Последнее слово он прошептал, приблизив губы к моему уху. В воздухе повисло молчание. Я первым нарушил его.
– Значит, это не твой век! Это ты хочешь сказать? – кротко предположил я.
– Не мой век?! – С этими словами он принялся рвать пучки сухой травы и подбрасывать их в воздух, чем, признаюсь, удивил меня. – Да это даже не мой мир! И я всеми фибрами души ненавижу дух современности со всеми его дешевыми изобретениями, прессом фальшивой всеохватной культуры, убийственными излишествами и жалкой вульгарностью, когда недостает истинного чувства прекрасного понять, что маргаритка куда ближе к небесам, чем воздушный корабль…
– Особенно когда такой корабль падает, – рассмеялся я. – Полегче, приятель, полегче, не стоит преувеличениями портить борьбу за правое дело.

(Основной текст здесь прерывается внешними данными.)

Organism: Homo sapiens
Source: miEAA, miRTarBase mature

microRNAs (1):
hsa-miR-92a-3p

microRNA set: RIOK1
Transcription factor: ZNF879 (zinc finger protein 879)
Species: Homo sapiens
Database: ChEA3 tissue library, fibroblast
Content: genes co-expressed with the factor in samples of this tissue

Co-expressed genes (300):
RPL26P9, PTGES3P4, FAHD2P1, CYP24A1, TRAPPC2P2, RP11-132J14.3, CASP5, BMS1P13, ALG1L8P, SPATA46, PFN1P11, RP11-365D23.2, RP3-418A9.3, RFESDP1, AC004987.9, RP11-584P21.4, SFTPD, RP11-27I1.6, AC009474.1, RP11-576N17.4, RPL23AP50, CTD-2342I9.1, ERMAP, RP11-169K17.2, ZNF132,
RP11-326C3.16, ATP5MGP4, RP11-63K6.5, RP11-474C8.5, GOLGA6L16P, POTEM, OXGR1, RAB5CP1, RP11-498D10.8, RP11-269G24.7, RP11-85D18.1, HMGB3P9, RP5-905H7.10, RP11-122L4.2, LIG4, RP5-874C20.8, METTL24, ZFX, RUNX1T1, NDUFA9P1, RP11-317G22.2, RP11-165N19.2, RLIMP2, CLK2P1, MORN1,
RP11-2H8.4, TIMM9P1, RP11-70F11.2, TUBA8, LYPLA1P2, AC074121.4, ZNF266, CTB-52I2.3, MSANTD2, FAM8A6P, RP11-72B4.2, RP11-115C21.4, FERMT3, UBE2WP1, RP11-11C20.1, CCT6A3P, SLC5A1, ARB2A, NAP1L5, TAS2R20, RP11-1021N1.1, CTC-457E21.5, HNRNPA1P64, LARP1B, FTCDNL1,
POTEG, AC013403.13, RP11-548K12.1, CYCSP28, AC002486.2, ZNF614, ADPRM, NRBF2P1, NDUFB1P1, FECH, OOSP1P2, MIR1199, CTD-2377D24.2, CYCSP34, TAF1B, RP11-362F19.2, RP11-29H23.6, AC019097.7, RNF14, BICC1, AC020550.7, SLC38A4, NACAP5, SLC60A2, RP11-744H18.1,
CNGB3, AF001550.9, C8orf44-SGK3, HMGB3P2, FAHD2CP, TAF9, HMGN2P22, GTF3AP1, OR8S1, RP11-861E21.3, RP11-4M23.7, RPL34P21, CLEC4E, TMEM33, CACUL1, FDPSP6, AL365181.1, AC006011.4, RP11-19G24.1, DUXA, PARP4P1, RFESD, TMEM60, SLC17A7, PPIL1P1,
UFSP2, SEC13P1, RPL12P21, MOB1A, RP11-301G23.1, B3GNTL1P1, MCHR2, CTD-2026D20.3, RP11-5G18.2, FRAT1, RPL31P3, PEX3, ETNK1, RP11-140L24.3, PGPEP1L, RPL7P18, AC009961.5, RP3-449O17.1, EXOSC1, AP5M1, ZNF586, CTD-2014B16.2, KRT17P7, DCAF4L1, RP11-271K11.5,
TPTE2P3, LRRC37A13P, BCAP31P2, CRYM, NIPSNAP3A, PFN1P10, CHORDC2P, TMBIM4, PBOV1, RP11-445O16.2, SLC30A2, RP11-611O2.3, ACSM2A, TMEM14EP, SKP1, MTCO3P13, RP11-9D8.1, HSPE1P26, ZNF101P2, TBL1XR1, RNFT1P2, RPL15P21, FTLP1, COX4I1P2, LRRC37A6P,
WHAMMP3, SRPK2, NDUFAF4, CTD-2139B15.1, BMS1P15, RPL30P3, RP4-728D4.3, UBE2G1, ABCA1, SLC39A9, CH17-262O2.1, RNF7P1, OR2H2, FTLP5, HSPA1L, ATP5PB, KRABD1, PDE6D, AKTIP, KIAA0825, COMMD3-BMI1, RP11-277I20.2, RP11-344N17.9, RP11-435F17.3, ARL17B,
KRT17P5, SELENOT, RP11-136C24.3, METAP1D, CYP4V2, RP1-309K20.6, RP5-988G15.1, DCUN1D4, ARMC3, PPIAL4D, SEC22B, SS18L2, RP11-299L17.1, TEFM, CSNK1A1, ZNF438, VPS25, CTD-2576F9.1, DYDC2, PPIEL, SLC66A1LP, MYO15A, ZNF529, TIMM8AP1, PFKFB2,
RP11-529H22.1, DNAH7, CPSF4L, PSMD10, CAPN13, HNRNPCP6, SMIM15, RPS24P1, NUDT5, RP5-1056L3.3, RP11-400K9.1, SNCAIP, CHRNB3, MRPS10, RPL21P43, UBE2D4, RP11-290L7.5, PARK7, POGLUT1, OCLM, PAN3, SEPTIN4, ECHDC1, CYCSP25, AEBP2,
TIGAR, H3P38, C18ORF21, MIDEAS, LSM1, PSMG2, ANKRD36B, NKIRAS1, RP11-114H7.1, RP11-793H13.12, CYCSP26, PLD1, ASB4, LECT2, ANKRD13C-DT, SEPTIN7, DNAJC25, NRBF2, NDUFC1, COQ5, RPL7P31, DNAJC3, DCAF13, SLC25A35, RPS4XP19,
TMEM14A, UTP11, NOAZFP, HSPE1P27, RP3-391O22.3, RPSAP24, RP11-562A8.1, SNRPEP2, SDHD, SLC34A2, RP11-734C14.2, RFTN1P1, SRI, SETP4, RPL23AP25, EMC4, BICRAL, TMEM35B, FTL, TENT2, TRAPPC2B, TRMT10C, ADAMTS7P4, VPS29, NAA15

– Конечно, конечно, но ты ведь понимаешь, что я имею в виду, – рассмеялся он вслед за мной, хотя лицо его вновь посерьезнело, – да много чего еще можно было бы сказать… Так вот, эти русские прояснили для меня ту непонятную, бурлившую во мне до сих пор без всякого выхода тягу к дикости. Как – я и сам не могу объяснить, поэтому не спрашивай. Но всё благодаря отцу, его близости, проникнутому сочувствием молчанию, его личности, полной жизненной силы, не усеченной из-за необходимости контакта с заурядными людишками, обходившими его стороной. Его простое присутствие пробудило во мне непреодолимую тягу к земле и Природе. Он казался живой ее частью. Такой великолепный и огромный, но черт меня побери, если я знаю как.
– Он ничего не говорил, что помогло бы это прояснить?
– Ничего, кроме того, что я уже пересказал, неуклюже выразив с помощью нескольких современных слов. Но в нем самом истинность моего стремления находила подтверждение тысячекратно. Благодаря ему я понял, что подавлять его было бы неестественно, более того, было бы проявлением трусости с моей стороны. Ведь, собственно, речевой центр в мозге – относительно недавнее образование в процессе эволюции, и говорят, что…
– Значит, это был не их век тоже, – снова перебил его я.